Books To Learn From


I have always created opportunities to share my excitement about interesting books.

After reading a fantastic book, I would immediately find someone to tell about it. Captive audiences were best (people at work, during lunch time).

At social gatherings I always managed to bring the subject around to my most recent interesting book. Since these were never "fiction" books, my listeners soon excused themselves to get their drink freshened (read that as: "looked elsewhere for more interesting conversation").

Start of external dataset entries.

[Formaldehyde assimilation, serine pathway (module M00346, partly present)]
(1) Glycine <=> L-Serine. 5,10-Methylenetetrahydrofolate + Glycine + H2O <=> Tetrahydrofolate + L-Serine (R00945, EC 2.1.2.1). Catalysed by glycine hydroxymethyltransferase: BV82_0066, BV82_1816, BV82_5201.
(2) L-Serine <=> Hydroxypyruvate. Reaction R00588. No gene of this genome is placed on this step.
(3) Hydroxypyruvate <=> D-Glycerate. D-Glycerate + NAD+ <=> Hydroxypyruvate + NADH + H+ (R01388, EC 1.1.1.29, 1.1.1.81). Catalysed by glycerate dehydrogenase: BV82_0143; glyoxylate/hydroxypyruvate/2-ketogluconate reductase: BV82_4725.
(4) D-Glycerate <=> 2-Phospho-D-glycerate. D-Glycerate + ATP <=> 2-Phospho-D-glycerate + ADP (R08572, EC 2.7.1.165). Catalysed by glycerate 2-kinase: BV82_2986; glycerate 2-kinase: BV82_0948.
(5) 2-Phospho-D-glycerate <=> Phosphoenolpyruvate. 2-Phospho-D-glycerate <=> Phosphoenolpyruvate + H2O (R00658, EC 4.2.1.11). Catalysed by enolase 1/2/3: eno (BV82_0550).
(6) Phosphoenolpyruvate <=> Oxaloacetate. Reaction R00345 (ppc), as in step 3 of module M00173.
(7) Oxaloacetate <=> (S)-Malate. Reaction R00342. No gene of this genome is placed on this step.
(8) (S)-Malate <=> L-Malyl-CoA. Reaction R01256. No gene of this genome is placed on this step.
(9) L-Malyl-CoA <=> Glyoxylate. Reaction R00473. No gene of this genome is placed on this step.
(10) Glyoxylate <=> Glycine. Reaction R00588. No gene of this genome is placed on this step.

[Lysine degradation, bacteria, L-lysine => succinate (module M00956, partly present)]
(1) L-Lysine <=> Cadaverine. Reaction R00462. No gene of this genome is placed on this step.
(2) Cadaverine <=> 5-Aminopentanal. Cadaverine + 2-Oxoglutarate <=> 5-Aminopentanal + L-Glutamate (R12214, EC 2.6.1.82). Catalysed by putrescine aminotransferase: BV82_4237.
(3) 5-Aminopentanal <=> 5-Aminopentanoate. 5-Aminopentanal + NAD+ + H2O <=> 5-Aminopentanoate + NADH + H+ (R12215, EC 1.2.1.19). Catalysed by aminobutyraldehyde dehydrogenase: BV82_0476.
(4) 5-Aminopentanoate <=> 5-Oxopentanoate. Reaction R02274 (gabT), as in step 3 of module M00957.
(5) 5-Oxopentanoate <=> Glutarate. Reaction R02401 (gabD), as in step 4 of module M00957.
(6) Glutarate + 2-Oxoglutarate <=> (S)-2-Hydroxyglutarate + Succinate. Reaction R12216. No gene of this genome is placed on this step.
(7) (S)-2-Hydroxyglutarate <=> 2-Oxoglutarate. Reaction R12217 (lhgO), as in step 6 of module M00957.

[Denitrification, nitrate => nitrogen (module M00529, partly present)]
(1) Nitrate <=> Nitrite. Reaction R00798 (BV82_3226, narH, narI), as in step 1 of module M00530.
(2) Nitrite <=> Nitric oxide. Nitric oxide + H2O + Ferricytochrome c <=> Nitrite + Ferrocytochrome c + H+ (R00783, EC 1.7.2.1). Catalysed by nitrite reductase (NO-forming) / hydroxylamine reductase: BV82_3250. Alternatively: Nitric oxide + H2O + Oxidized azurin <=> Nitrite + Reduced azurin + H+ (R00785, EC 1.7.2.1). Catalysed by nitrite reductase (NO-forming) / hydroxylamine reductase: BV82_3250.
(3) Nitric oxide <=> Nitrous oxide. 2 Nitric oxide + 2 Ferrocytochrome c + 2 H+ <=> Nitrous oxide + 2 Ferricytochrome c + H2O (R00294, EC 1.7.2.5). Catalysed by nitric oxide reductase subunit C: BV82_3246; nitric oxide reductase subunit B: BV82_3245.
(4) Nitrous oxide <=> Nitrogen. Reaction R02804. No gene of this genome is placed on this step.

[Ectoine biosynthesis, aspartate => ectoine (module M00033, partly present)]
(1) L-Aspartate <=> 4-Phospho-L-aspartate. ATP + L-Aspartate <=> ADP + 4-Phospho-L-aspartate (R00480, EC 2.7.2.4). Catalysed by aspartate kinase: BV82_0817.
(2) 4-Phospho-L-aspartate <=> L-Aspartate 4-semialdehyde. L-Aspartate 4-semialdehyde + Orthophosphate + NADP+ <=> 4-Phospho-L-aspartate + NADPH + H+ (R02291, EC 1.2.1.11). Catalysed by aspartate-semialdehyde dehydrogenase: asd (BV82_4024).
(3) L-Aspartate 4-semialdehyde <=> L-2,4-Diaminobutanoate. L-Glutamate + L-Aspartate 4-semialdehyde <=> 2-Oxoglutarate + L-2,4-Diaminobutanoate (R06977, EC 2.6.1.76). Catalysed by diaminobutyrate-2-oxoglutarate transaminase: BV82_1016.
(4) L-2,4-Diaminobutanoate <=> N(gamma)-Acetyldiaminobutyrate. Reaction R06978. No gene of this genome is placed on this step.
(5) N(gamma)-Acetyldiaminobutyrate <=> Ectoine. Reaction R06979. No gene of this genome is placed on this step.

[Dimethylsulfoniopropionate (DMSP) degradation, demethylation pathway, DMSP => methanethiol (module M00990, partly present)]
(1) S,S-Dimethyl-beta-propiothetin <=> 3-(Methylthio)propanoate. Reaction R10333. No gene of this genome is placed on this step.
(2) 3-(Methylthio)propanoate <=> 3-(Methylthio)propanoyl-CoA. ATP + 3-(Methylthio)propanoate + CoA <=> AMP + Diphosphate + 3-(Methylthio)propanoyl-CoA (R10820, EC 6.2.1.44). Catalysed by 3-(methylthio)propionyl---CoA ligase: BV82_1171.
(3) 3-(Methylthio)propanoyl-CoA <=> 3-(Methylthio)acryloyl-CoA. 3-(Methylthio)propanoyl-CoA + Acceptor <=> 3-(Methylthio)acryloyl-CoA + Reduced acceptor (R11130, EC 1.3.99.41). Catalysed by 3-(methylsulfanyl)propanoyl-CoA dehydrogenase: BV82_1170, BV82_1873, BV82_1875, BV82_2942.
(4) 3-(Methylthio)acryloyl-CoA <=> Methanethiol + Acetaldehyde. Reaction R10936. No gene of this genome is placed on this step.

[Further reactions]
- Acetyl-CoA <=> Malonyl-CoA. ATP + Acetyl-CoA + HCO3- <=> ADP + Orthophosphate + Malonyl-CoA (R00742, EC 6.4.1.2). Catalysed by acetyl-CoA carboxylase, biotin carboxylase subunit: accC (BV82_2865); acetyl-CoA carboxylase carboxyl transferase subunit alpha: BV82_0546; acetyl-CoA carboxylase carboxyl transferase subunit beta: BV82_4019; acetyl-CoA carboxylase biotin carboxyl carrier protein: BV82_2866.
- 3-Hydroxypropionyl-CoA <=> Propenoyl-CoA. 3-Hydroxypropionyl-CoA <=> Propenoyl-CoA + H2O (R03045, EC 4.2.1.17). Catalysed by enoyl-CoA hydratase: BV82_1127, BV82_5061; 3-hydroxyacyl-CoA dehydrogenase / enoyl-CoA hydratase / 3-hydroxybutyryl-CoA epimerase / enoyl-CoA isomerase: fadB.
- (S)-Methylmalonyl-CoA <=> (R)-Methylmalonyl-CoA. (R)-Methylmalonyl-CoA <=> (S)-Methylmalonyl-CoA (R02765, EC 5.1.99.1). Catalysed by methylmalonyl-CoA/ethylmalonyl-CoA epimerase: BV82_0833.
- 2-Hydroxymuconate <=> gamma-Oxalocrotonate (R03966, EC 5.3.2.6). Catalysed by 4-oxalocrotonate tautomerase: BV82_3533.
- 2-Hydroxy-5-methyl-cis,cis-muconate <=> 2-Oxo-5-methyl-cis-muconate (R05389, EC 5.3.2.6). Catalysed by 4-oxalocrotonate tautomerase: BV82_3533.
- (R)-3-Hydroxybutanoyl-CoA <=> Crotonoyl-CoA. (R)-3-Hydroxybutanoyl-CoA <=> Crotonoyl-CoA + H2O (R03027, EC 4.2.1.55). Catalysed by 3-hydroxybutyryl-CoA dehydratase: BV82_0719.
- (2S)-Ethylmalonyl-CoA <=> (2R)-Ethylmalonyl-CoA (R09979, EC 5.1.99.1). Catalysed by methylmalonyl-CoA/ethylmalonyl-CoA epimerase: BV82_0833.
- Oxaloacetate + Acetyl-CoA <=> Citrate. Citrate + CoA <=> Acetyl-CoA + H2O + Oxaloacetate (R00351, EC 2.3.3.1, 2.3.3.5). Catalysed by citrate synthase: gltA (BV82_1035); 2-methylcitrate synthase: prpC.
- Isocitrate <=> Oxalosuccinate. Isocitrate + NADP+ <=> Oxalosuccinate + NADPH + H+ (R01899, EC 1.1.1.42). Catalysed by isocitrate dehydrogenase: BV82_1246, icd.
- Oxalosuccinate <=> 2-Oxoglutarate. Oxalosuccinate <=> 2-Oxoglutarate + CO2 (R00268, EC 1.1.1.42). Catalysed by isocitrate dehydrogenase: BV82_1246, icd.
- 2-Oxoglutarate <=> L-Glutamate. L-Glutamate + NADP+ + H2O <=> 2-Oxoglutarate + Ammonia + NADPH + H+ (R00248, EC 1.4.1.13, 1.4.1.4). Catalysed by glutamate dehydrogenase (NADP+): gdhA (BV82_0069); glutamate synthase (NADPH) large chain: gltB (BV82_2568); glutamate synthase (NADPH) small chain: BV82_2569.
- Acetyl phosphate <=> Acetyl-CoA. Acetyl-CoA + Orthophosphate <=> CoA + Acetyl phosphate (R00230, EC 2.3.1.8). Catalysed by phosphate acetyltransferase: pta (BV82_0161).
- Acetate <=> Acetyl-CoA. ATP + Acetate + CoA <=> AMP + Diphosphate + Acetyl-CoA (R00235, EC 6.2.1.1). Catalysed by acetyl-CoA synthetase: acs (BV82_0800), BV82_1123, acs (BV82_4838).
- 10-Formyltetrahydrofolate <=> 5,10-Methenyltetrahydrofolate. 5,10-Methenyltetrahydrofolate + H2O <=> 10-Formyltetrahydrofolate + H+ (R01655, EC 3.5.4.9). Catalysed by methylenetetrahydrofolate dehydrogenase (NADP+) / methenyltetrahydrofolate cyclohydrolase: folD (BV82_1084).
- 5,10-Methenyltetrahydrofolate <=> 5,10-Methylenetetrahydrofolate. 5,10-Methylenetetrahydrofolate + NADP+ <=> 5,10-Methenyltetrahydrofolate + NADPH (R01220, EC 1.5.1.5). Catalysed by methylenetetrahydrofolate dehydrogenase (NADP+) / methenyltetrahydrofolate cyclohydrolase: folD.
- 5,10-Methylenetetrahydrofolate <=> 5-Methyltetrahydrofolate. 5-Methyltetrahydrofolate + NAD+ <=> 5,10-Methylenetetrahydrofolate + NADH + H+ (R07168, EC 1.5.1.54). Catalysed by methylenetetrahydrofolate reductase (NADH): metF (BV82_2688).
- 3-Oxopropanoate <=> Acetyl-CoA. 3-Oxopropanoate + CoA + NAD+ <=> Acetyl-CoA + CO2 + NADH + H+ (R00705, EC 1.2.1.18, 1.2.1.27). Catalysed by malonate-semialdehyde dehydrogenase (acetylating) / methylmalonate-semialdehyde dehydrogenase: BV82_0008, BV82_2921.
- 3-Oxopropanoate <=> Acetyl-CoA. 3-Oxopropanoate + CoA + NADP+ <=> Acetyl-CoA + CO2 + NADPH + H+ (R00706, EC 1.2.1.18). Catalysed by malonate-semialdehyde dehydrogenase (acetylating) / methylmalonate-semialdehyde dehydrogenase: BV82_0008, BV82_2921.
- Oxaloacetate <=> Phosphoenolpyruvate. ATP + Oxaloacetate <=> ADP + Phosphoenolpyruvate + CO2 (R00341, EC 4.1.1.49). Catalysed by phosphoenolpyruvate carboxykinase (ATP): BV82_1691.
- (S)-Malate <=> Pyruvate + CO2. (S)-Malate + NADP+ <=> Pyruvate + CO2 + NADPH + H+ (R00216, EC 1.1.1.40). Catalysed by malate dehydrogenase (oxaloacetate-decarboxylating)(NADP+): BV82_2559.
- Thiosulfate <=> Tetrathionate. 2 Thiosulfate + 2 Ferricytochrome c <=> Tetrathionate + 2 Ferrocytochrome c (R00029, EC 1.8.2.2). Catalysed by thiosulfate dehydrogenase: BV82_1471, BV82_4393.
- Acetaldehyde <=> Acetate. Acetaldehyde + NAD+ + H2O <=> Acetate + NADH + H+ (R00710, EC 1.2.1.3). Catalysed by aldehyde dehydrogenase (NAD+): BV82_5128; alcohol / (R,R)-butanediol / aldehyde dehydrogenase: BV82_5184.
- Acetate <=> Acetyl-CoA. ATP + Acetate + CoA <=> ADP + Acetyl-CoA + Orthophosphate (R00229, EC 6.2.1.13). Catalysed by acetate---CoA ligase (ADP-forming): BV82_5125.
- Acetaldehyde <=> Acetate. Acetaldehyde + NADP+ + H2O <=> Acetate + NADPH + H+ (R00711, EC 1.2.1.-). Catalysed by aldehyde dehydrogenase: BV82_1129, BV82_4952.
- Glycolate <=> Glyoxylate. Glycolate + NADP+ <=> Glyoxylate + NADPH + H+ (R00465, EC 1.1.1.79). Catalysed by glyoxylate/hydroxypyruvate/2-ketogluconate reductase: BV82_4725.
- Glycolate <=> Glyoxylate. Glycolate + Oxygen <=> Glyoxylate + Hydrogen peroxide (R00475, EC 1.1.3.15). Catalysed by glycolate dehydrogenase FAD-linked subunit: glcD (BV82_3664); glycolate dehydrogenase FAD-binding subunit: glcE (BV82_3665); glycolate dehydrogenase iron-sulfur subunit: glcF (BV82_3666).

But you, dear visitor to this page, may be the audience that I have been looking for all these years (Praise Intenet!). However, if my book list elicits an immediate "yawn," you have only to click the "Back Button," and you can have instant relief.

Now, let me tell you about some fascinating books!


A COLLECTION OF MIND STRETCHING BOOKS

These will have links to articles about the books

SCIENCE AND SANITY - Alfred Korzybski

First Edition 1933. My copy, 4th Ed. 1958. Library of Congress 58-5260. Publ. by The International Non-Aristoteelian Library Publishing Company, Lakeville, Conn.

Recommended to me by Prof. Townsend when I was a freshman at NYU (1942). The book's thesis was that language is a map of the world. The better we understand the limitations of our language, the better we can understand the limitations of our perceptions of the world. Korzybski was the founder of the Institute of General Semantics. (1938)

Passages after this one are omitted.